■ Exercise
Your answer should be every line of the entries that has the string "Methylenetetrahydrofolate" in it.

Extracted records
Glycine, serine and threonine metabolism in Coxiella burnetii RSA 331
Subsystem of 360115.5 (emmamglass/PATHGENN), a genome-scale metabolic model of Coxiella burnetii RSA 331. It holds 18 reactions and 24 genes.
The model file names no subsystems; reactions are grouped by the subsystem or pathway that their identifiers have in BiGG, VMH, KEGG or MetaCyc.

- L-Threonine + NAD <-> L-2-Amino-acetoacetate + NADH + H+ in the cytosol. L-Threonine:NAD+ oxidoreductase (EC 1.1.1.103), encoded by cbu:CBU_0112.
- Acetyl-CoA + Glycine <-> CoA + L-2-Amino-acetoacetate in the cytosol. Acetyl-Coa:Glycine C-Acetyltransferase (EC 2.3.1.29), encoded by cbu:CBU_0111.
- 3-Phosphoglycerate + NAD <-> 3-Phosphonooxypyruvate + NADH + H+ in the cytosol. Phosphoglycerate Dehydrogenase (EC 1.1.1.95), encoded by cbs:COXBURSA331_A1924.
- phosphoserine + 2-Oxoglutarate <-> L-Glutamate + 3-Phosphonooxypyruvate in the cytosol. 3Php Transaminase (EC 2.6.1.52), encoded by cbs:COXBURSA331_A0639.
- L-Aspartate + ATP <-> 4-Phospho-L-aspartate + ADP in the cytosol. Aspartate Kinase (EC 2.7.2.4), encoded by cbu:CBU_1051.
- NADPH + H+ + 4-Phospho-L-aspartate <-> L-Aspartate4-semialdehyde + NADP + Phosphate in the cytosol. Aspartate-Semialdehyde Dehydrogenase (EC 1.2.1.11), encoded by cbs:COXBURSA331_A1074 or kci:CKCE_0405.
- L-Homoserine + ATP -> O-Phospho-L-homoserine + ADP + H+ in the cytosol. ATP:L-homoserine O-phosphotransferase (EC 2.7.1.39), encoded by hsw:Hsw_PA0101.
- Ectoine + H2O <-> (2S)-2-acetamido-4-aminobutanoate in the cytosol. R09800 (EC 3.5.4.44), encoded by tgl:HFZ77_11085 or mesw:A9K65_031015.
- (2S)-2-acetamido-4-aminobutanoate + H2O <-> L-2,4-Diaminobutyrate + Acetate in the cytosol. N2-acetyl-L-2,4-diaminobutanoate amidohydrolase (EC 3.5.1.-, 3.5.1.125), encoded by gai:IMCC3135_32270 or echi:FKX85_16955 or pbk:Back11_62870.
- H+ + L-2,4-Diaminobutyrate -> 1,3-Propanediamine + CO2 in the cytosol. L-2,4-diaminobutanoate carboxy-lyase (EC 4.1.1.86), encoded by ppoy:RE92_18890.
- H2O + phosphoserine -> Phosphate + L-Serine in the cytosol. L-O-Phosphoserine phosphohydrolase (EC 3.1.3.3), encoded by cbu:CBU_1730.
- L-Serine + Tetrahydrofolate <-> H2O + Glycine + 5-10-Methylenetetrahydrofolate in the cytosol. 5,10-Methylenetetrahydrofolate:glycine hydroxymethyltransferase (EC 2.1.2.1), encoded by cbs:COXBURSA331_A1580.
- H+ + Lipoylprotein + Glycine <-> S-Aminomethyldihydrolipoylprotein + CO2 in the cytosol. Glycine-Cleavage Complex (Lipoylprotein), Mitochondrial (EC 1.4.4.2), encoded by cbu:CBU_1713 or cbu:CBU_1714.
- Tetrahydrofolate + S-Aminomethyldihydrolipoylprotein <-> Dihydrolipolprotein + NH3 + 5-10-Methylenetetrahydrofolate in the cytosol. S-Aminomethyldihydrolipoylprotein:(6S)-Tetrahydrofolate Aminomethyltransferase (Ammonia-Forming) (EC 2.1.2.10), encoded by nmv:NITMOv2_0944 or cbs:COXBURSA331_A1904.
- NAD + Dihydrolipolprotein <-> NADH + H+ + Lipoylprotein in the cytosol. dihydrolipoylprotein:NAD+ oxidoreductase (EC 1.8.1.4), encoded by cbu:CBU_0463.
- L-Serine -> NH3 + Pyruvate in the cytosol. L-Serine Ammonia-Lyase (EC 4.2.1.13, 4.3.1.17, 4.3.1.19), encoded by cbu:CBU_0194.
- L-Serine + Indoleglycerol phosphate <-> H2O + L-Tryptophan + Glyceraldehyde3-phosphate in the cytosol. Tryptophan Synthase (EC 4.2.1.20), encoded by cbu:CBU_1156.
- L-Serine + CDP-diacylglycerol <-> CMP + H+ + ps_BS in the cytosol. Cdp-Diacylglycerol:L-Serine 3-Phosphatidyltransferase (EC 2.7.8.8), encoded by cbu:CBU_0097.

--

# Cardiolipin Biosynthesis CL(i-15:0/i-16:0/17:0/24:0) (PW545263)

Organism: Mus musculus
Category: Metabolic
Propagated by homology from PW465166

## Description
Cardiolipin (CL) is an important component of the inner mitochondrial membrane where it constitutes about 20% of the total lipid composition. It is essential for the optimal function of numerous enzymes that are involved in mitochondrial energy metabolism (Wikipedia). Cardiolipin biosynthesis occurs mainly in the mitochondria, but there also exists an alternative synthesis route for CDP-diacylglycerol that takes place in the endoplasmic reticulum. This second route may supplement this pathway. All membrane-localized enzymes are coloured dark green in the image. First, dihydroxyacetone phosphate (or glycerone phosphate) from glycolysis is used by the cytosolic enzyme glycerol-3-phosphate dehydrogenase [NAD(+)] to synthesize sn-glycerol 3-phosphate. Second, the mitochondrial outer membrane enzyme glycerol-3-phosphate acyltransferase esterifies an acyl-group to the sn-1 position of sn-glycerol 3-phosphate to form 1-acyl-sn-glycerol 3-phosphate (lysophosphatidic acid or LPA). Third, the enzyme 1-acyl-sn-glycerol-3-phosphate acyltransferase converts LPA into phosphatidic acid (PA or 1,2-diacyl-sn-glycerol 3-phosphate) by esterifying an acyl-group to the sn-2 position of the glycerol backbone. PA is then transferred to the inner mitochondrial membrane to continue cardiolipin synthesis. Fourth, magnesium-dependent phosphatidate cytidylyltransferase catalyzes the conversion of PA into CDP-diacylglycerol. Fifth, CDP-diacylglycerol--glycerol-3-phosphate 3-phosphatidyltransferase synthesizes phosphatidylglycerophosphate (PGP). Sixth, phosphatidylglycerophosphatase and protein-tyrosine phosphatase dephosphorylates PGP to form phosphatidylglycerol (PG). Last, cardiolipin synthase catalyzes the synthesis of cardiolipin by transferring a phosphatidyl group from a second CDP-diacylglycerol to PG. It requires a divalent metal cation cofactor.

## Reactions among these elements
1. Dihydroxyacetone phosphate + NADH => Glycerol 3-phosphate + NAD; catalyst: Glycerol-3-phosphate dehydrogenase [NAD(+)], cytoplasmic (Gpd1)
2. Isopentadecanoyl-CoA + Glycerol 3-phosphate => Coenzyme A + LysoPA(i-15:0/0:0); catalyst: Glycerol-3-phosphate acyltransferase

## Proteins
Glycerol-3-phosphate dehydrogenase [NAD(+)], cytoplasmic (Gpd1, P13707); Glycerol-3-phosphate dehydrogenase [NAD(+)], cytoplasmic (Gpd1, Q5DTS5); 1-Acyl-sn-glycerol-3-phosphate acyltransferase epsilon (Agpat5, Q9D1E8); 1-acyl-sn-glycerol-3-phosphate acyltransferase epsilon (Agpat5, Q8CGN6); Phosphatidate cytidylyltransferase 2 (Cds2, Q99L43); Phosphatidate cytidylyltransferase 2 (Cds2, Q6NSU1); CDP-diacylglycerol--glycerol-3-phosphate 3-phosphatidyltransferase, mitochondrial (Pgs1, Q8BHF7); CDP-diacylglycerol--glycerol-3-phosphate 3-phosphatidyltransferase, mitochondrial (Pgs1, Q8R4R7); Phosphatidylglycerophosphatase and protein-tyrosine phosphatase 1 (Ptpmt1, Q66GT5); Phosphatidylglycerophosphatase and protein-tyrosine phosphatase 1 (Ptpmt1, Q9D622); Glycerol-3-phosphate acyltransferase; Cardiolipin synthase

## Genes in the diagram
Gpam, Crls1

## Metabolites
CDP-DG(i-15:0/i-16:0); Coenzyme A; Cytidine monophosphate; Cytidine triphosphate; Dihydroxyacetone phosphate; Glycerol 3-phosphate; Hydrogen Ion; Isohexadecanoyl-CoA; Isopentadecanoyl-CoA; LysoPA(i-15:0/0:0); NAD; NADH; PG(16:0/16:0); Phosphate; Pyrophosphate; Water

■ Solution
- L-Serine + Tetrahydrofolate <-> H2O + Glycine + 5-10-Methylenetetrahydrofolate in the cytosol. 5,10-Methylenetetrahydrofolate:glycine hydroxymethyltransferase (EC 2.1.2.1), encoded by cbs:COXBURSA331_A1580.
- Tetrahydrofolate + S-Aminomethyldihydrolipoylprotein <-> Dihydrolipolprotein + NH3 + 5-10-Methylenetetrahydrofolate in the cytosol. S-Aminomethyldihydrolipoylprotein:(6S)-Tetrahydrofolate Aminomethyltransferase (Ammonia-Forming) (EC 2.1.2.10), encoded by nmv:NITMOv2_0944 or cbs:COXBURSA331_A1904.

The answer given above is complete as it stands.